| What to produce |
Within the records below, how many lines contain "Phosphatidylglycerophosphate"? The answer is that number alone.

(Entries taken from a collection)

——

107. Cardiolipin hydrolase (periplasm, n-C18:1)
   Cardiolipin (tetraoctadec-11-enoyl, n-C18:1) + H2O -> H+ + 1,2-dioctadec-11-enoyl-sn-glycerol 3-phosphate + Phosphatidylglycerol (dioctadec-11-enoyl, n-C18:1)  (periplasm)

108. Phosphatidate phosphatase (periplasmic, n-C18:1)
   H2O + 1,2-dioctadec-11-enoyl-sn-glycerol 3-phosphate -> 1,2-Diacyl-sn-glycerol (dioctadec-11-enoyl, n-C18:1) + Phosphate  (periplasm)

109. Phospholipase A1 (phosphatidylglycerol, n-C18:1) (periplasm)
   H2O + Phosphatidylglycerol (dioctadec-11-enoyl, n-C18:1) -> 2-Acyl-sn-glycero-3-phosphoglycerol (n-C18:1) + H+ + Octadecenoate (n-C18:1)  (periplasm)

110. Phosphatidylglycerol phosphate phosphatase (periplasm, n-C14:0)
   H2O + Phosphatidylglycerophosphate (ditetradecanoyl, n-C14:0) -> Phosphatidylglycerol (ditetradecanoyl, n-C14:0) + Phosphate  (periplasm)
   Genes: WP_004350429.1

111. Phosphatidylglycerol phosphate phosphatase (periplasm, n-C14:1)
   H2O + Phosphatidylglycerophosphate (ditetradec-7-enoyl, n-C14:1) -> Phosphatidylglycerol (ditetradec-7-enoyl, n-C14:1) + Phosphate  (periplasm)
   Genes: WP_004350429.1

112. Phosphatidylglycerol phosphate phosphatase (periplasm, n-C16:0), EC 3.1.3.27
   H2O + Phosphatidylglycerophosphate (dihexadecanoyl, n-C16:0) -> Phosphatidylglycerol (dihexadecanoyl, n-C16:0) + Phosphate  (periplasm)
   Genes: WP_004350429.1

113. Phospholipase A1 (phosphatidylglycerol, n-C16:0) (periplasm)
   H2O + Phosphatidylglycerol (dihexadecanoyl, n-C16:0) -> 2-Acyl-sn-glycero-3-phosphoglycerol (n-C16:0) + H+ + Hexadecanoate (n-C16:0)  (periplasm)

114. Phosphatidylglycerol phosphate phosphatase (periplasm, n-C16:1), EC 3.1.3.27
   H2O + Phosphatidylglycerophosphate (dihexadec-9-enoyl, n-C16:1) -> Phosphatidylglycerol (dihexadec-9-enoyl, n-C16:1) + Phosphate  (periplasm)
   Genes: WP_004350429.1

115. Phosphatidylglycerol phosphate phosphatase (periplasm, n-C18:0), EC 3.1.3.27
   H2O + Phosphatidylglycerophosphate (dioctadecanoyl, n-C18:0) -> Phosphatidylglycerol (dioctadecanoyl, n-C18:0) + Phosphate  (periplasm)
   Genes: WP_004350429.1

116. Phosphatidylglycerol phosphate phosphatase (periplasm, n-C18:1), EC 3.1.3.27
   H2O + Phosphatidylglycerophosphate (dioctadec-11-enoyl, n-C18:1) -> Phosphatidylglycerol (dioctadec-11-enoyl, n-C18:1) + Phosphate  (periplasm)
   Genes: WP_004350429.1

117. Phospholipase A1 (phosphatidylethanolamine, n-C12:0) (periplasm)
   H2O + Phosphatidylethanolamine (didodecanoyl, n-C12:0) -> 2-Acyl-sn-glycero-3-phosphoethanolamine (n-C12:0) + Dodecanoate (n-C12:0) + H+  (periplasm)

——

| Solution for this exercise |
6